■ Work to be completed
Your task is to count the lines of the entries below that include the word "stage" and to give only the resulting number.

■ Data for review
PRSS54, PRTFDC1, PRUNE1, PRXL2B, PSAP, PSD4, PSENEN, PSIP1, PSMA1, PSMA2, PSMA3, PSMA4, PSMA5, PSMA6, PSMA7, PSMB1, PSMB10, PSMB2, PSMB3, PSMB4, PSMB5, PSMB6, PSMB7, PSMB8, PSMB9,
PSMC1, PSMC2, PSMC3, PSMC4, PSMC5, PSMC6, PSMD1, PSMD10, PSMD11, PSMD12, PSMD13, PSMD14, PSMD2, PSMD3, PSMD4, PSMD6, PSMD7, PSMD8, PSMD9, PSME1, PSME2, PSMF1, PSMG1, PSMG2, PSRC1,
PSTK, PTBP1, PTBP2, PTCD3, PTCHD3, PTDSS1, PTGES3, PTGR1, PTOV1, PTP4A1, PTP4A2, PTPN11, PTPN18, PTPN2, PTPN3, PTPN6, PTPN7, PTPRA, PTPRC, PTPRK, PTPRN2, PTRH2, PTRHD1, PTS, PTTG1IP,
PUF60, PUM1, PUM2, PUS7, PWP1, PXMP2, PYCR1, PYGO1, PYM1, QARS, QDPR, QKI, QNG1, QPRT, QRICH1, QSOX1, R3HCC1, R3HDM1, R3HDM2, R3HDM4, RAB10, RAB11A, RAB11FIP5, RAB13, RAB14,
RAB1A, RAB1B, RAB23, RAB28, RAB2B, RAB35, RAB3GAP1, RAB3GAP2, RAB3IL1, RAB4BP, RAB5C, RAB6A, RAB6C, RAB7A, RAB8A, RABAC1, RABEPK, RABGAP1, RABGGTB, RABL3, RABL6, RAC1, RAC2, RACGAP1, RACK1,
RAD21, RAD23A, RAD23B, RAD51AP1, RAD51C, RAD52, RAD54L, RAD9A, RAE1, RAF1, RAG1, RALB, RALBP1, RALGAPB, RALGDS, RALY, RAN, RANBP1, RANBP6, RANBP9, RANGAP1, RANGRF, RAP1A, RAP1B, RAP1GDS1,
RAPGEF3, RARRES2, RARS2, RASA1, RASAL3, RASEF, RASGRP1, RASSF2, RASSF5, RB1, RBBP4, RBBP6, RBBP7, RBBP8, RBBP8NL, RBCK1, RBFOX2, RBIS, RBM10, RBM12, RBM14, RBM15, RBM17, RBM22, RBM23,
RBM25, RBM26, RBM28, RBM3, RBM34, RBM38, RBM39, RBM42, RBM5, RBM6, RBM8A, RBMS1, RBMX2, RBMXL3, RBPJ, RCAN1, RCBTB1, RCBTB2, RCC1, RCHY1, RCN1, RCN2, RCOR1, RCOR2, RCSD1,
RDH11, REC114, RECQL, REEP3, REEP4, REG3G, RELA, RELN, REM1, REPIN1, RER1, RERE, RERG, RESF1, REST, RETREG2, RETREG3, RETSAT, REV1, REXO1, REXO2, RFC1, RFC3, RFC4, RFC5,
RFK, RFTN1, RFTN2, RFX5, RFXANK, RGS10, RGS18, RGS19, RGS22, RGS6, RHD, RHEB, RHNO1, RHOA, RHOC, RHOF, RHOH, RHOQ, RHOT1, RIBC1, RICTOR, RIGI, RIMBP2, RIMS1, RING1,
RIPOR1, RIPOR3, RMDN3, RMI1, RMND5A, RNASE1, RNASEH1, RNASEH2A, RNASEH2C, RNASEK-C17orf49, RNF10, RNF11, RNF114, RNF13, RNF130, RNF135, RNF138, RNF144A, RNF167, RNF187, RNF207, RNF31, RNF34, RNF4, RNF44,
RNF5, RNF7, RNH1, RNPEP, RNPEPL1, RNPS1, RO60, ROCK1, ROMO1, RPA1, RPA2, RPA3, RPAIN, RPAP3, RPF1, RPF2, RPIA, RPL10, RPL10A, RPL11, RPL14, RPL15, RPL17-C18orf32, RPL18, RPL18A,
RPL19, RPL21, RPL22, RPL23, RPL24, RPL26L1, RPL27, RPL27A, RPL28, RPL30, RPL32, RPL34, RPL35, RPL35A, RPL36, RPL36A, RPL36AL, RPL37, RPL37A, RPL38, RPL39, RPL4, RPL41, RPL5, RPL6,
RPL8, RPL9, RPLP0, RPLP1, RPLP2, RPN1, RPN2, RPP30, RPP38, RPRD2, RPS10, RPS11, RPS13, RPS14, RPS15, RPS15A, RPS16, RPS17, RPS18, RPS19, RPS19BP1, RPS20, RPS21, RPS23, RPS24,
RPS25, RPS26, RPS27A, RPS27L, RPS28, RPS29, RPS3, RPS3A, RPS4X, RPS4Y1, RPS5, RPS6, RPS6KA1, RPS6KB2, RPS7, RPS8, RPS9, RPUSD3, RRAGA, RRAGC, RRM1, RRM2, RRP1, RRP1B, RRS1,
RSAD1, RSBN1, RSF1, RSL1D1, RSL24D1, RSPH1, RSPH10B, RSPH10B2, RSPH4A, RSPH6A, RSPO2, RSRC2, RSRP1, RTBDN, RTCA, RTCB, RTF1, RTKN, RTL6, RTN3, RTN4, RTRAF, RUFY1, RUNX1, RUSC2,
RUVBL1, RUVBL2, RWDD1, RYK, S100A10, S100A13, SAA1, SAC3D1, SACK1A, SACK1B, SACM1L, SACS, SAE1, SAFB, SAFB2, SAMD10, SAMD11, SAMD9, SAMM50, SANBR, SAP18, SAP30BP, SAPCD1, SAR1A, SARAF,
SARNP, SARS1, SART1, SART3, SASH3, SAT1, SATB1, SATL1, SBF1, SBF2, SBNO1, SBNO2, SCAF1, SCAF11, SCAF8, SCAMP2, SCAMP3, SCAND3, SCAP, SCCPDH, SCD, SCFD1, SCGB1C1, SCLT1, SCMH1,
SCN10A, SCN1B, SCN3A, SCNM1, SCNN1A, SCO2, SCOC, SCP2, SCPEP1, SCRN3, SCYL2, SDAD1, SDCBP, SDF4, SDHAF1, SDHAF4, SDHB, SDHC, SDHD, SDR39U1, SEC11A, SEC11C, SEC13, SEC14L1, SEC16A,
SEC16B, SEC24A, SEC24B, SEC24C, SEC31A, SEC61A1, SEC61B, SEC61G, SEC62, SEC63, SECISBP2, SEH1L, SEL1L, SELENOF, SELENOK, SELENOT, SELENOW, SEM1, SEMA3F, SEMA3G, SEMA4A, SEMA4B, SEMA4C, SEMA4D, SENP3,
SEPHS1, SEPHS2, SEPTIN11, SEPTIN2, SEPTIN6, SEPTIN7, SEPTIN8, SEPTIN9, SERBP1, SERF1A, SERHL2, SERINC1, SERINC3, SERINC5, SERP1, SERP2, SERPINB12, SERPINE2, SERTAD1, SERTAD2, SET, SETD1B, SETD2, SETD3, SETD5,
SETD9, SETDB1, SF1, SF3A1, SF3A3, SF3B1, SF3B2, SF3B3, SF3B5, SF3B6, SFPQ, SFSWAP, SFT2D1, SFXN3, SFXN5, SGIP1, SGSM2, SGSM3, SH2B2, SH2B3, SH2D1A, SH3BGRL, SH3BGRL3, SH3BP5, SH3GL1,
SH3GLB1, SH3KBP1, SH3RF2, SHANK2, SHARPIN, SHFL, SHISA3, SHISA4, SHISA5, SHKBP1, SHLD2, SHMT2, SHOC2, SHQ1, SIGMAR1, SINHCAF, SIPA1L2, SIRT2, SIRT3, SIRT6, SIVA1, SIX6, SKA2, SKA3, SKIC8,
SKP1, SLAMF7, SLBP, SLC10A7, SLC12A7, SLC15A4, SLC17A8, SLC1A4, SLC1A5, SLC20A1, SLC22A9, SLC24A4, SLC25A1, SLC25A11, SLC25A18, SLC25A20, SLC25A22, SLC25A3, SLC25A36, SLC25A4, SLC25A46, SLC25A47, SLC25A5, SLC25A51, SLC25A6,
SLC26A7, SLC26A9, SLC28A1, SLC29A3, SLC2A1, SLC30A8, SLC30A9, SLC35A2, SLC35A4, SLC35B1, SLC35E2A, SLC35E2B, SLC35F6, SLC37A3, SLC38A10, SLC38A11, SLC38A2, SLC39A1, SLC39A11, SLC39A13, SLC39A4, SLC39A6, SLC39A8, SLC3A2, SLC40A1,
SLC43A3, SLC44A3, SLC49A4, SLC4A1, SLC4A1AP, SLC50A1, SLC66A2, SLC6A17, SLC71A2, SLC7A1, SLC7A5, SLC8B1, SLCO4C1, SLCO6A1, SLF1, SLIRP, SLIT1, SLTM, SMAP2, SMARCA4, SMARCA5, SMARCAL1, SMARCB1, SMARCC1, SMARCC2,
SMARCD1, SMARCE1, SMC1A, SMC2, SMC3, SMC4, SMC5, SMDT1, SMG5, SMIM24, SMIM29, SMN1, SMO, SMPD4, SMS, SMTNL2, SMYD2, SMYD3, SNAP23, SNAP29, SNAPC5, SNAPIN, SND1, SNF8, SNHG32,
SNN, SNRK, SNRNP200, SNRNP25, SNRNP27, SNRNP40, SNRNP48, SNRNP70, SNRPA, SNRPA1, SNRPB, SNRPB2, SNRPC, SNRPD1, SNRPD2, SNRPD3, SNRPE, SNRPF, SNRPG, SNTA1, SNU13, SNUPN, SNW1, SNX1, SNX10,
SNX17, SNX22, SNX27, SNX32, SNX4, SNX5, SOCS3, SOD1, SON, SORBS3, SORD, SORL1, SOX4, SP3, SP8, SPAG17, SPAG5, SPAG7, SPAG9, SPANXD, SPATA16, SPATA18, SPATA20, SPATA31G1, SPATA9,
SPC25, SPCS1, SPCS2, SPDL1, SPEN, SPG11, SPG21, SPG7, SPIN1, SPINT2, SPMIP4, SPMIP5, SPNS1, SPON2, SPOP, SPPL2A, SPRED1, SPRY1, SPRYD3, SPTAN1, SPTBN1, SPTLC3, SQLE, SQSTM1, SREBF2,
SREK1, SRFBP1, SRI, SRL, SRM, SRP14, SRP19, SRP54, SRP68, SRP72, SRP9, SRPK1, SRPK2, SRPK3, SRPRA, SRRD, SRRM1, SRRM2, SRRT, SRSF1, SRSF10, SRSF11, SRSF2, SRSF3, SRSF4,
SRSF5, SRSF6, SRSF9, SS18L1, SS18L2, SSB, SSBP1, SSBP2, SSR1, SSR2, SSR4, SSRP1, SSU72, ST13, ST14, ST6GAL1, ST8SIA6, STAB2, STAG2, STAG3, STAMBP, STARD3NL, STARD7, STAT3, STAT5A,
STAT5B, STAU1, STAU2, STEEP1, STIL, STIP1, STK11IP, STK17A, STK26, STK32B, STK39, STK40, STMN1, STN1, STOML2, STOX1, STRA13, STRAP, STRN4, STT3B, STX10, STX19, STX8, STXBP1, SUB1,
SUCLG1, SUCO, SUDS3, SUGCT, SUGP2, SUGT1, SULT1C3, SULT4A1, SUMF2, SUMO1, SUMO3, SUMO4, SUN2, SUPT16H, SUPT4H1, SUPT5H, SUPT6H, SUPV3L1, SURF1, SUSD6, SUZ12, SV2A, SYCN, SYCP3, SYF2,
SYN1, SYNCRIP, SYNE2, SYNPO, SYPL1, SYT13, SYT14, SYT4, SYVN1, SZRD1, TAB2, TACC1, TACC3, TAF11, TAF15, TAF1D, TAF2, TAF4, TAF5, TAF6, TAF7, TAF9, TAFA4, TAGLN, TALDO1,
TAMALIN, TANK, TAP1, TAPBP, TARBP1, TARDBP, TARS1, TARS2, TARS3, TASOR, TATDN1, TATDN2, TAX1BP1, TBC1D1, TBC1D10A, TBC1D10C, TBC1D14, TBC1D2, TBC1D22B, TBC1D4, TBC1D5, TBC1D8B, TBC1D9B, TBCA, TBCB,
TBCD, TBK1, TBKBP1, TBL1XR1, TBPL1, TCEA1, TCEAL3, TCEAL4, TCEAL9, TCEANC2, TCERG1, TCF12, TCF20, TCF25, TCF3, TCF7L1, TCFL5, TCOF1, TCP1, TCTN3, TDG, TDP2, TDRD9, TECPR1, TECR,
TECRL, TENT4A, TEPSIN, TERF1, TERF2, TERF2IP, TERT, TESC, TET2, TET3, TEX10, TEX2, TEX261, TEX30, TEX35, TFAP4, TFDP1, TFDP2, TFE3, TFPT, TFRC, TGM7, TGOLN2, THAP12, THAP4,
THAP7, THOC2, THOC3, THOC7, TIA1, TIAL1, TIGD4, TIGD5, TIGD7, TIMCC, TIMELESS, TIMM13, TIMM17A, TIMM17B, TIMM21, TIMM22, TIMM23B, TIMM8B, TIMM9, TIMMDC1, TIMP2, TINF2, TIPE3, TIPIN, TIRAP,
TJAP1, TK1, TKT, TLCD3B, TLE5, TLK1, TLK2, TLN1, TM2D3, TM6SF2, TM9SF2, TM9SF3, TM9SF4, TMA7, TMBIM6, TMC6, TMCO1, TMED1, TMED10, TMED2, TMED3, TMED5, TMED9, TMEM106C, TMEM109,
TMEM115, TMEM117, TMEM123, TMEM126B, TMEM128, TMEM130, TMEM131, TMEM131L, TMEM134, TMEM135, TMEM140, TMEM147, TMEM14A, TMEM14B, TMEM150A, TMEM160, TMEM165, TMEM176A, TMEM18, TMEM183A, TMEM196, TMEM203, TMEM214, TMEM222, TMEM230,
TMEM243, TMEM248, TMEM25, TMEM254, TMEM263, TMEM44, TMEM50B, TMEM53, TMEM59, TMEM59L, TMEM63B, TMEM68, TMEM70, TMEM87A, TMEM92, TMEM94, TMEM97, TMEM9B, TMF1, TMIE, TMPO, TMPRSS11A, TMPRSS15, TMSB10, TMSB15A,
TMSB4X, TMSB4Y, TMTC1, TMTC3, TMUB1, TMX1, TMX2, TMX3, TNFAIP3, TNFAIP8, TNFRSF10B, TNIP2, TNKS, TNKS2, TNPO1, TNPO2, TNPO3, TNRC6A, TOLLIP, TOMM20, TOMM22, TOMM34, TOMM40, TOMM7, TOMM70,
---
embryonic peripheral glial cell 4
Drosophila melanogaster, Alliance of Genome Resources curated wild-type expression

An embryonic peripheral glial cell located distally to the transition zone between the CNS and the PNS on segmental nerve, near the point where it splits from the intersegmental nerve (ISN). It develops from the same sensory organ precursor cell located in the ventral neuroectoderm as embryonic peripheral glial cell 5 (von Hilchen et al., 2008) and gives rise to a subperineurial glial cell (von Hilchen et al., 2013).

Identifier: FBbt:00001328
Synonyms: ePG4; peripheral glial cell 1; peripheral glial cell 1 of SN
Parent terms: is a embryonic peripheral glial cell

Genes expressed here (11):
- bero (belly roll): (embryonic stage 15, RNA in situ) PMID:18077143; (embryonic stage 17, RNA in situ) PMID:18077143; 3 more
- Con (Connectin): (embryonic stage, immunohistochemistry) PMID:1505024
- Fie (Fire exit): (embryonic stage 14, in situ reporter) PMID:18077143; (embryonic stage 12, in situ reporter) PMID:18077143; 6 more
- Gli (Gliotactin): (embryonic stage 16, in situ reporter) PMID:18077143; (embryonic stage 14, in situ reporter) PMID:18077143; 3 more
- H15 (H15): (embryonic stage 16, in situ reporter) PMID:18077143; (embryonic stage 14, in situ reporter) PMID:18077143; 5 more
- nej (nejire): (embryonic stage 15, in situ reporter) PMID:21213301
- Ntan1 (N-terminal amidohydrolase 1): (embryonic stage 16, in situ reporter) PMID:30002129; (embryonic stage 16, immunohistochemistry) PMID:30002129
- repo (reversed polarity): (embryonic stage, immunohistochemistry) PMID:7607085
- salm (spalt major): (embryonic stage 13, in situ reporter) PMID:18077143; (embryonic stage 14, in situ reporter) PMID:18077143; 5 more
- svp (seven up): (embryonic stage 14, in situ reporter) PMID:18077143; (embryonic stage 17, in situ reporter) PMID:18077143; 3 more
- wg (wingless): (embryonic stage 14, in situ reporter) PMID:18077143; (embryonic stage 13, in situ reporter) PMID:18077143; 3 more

■ Solution to this exercise
11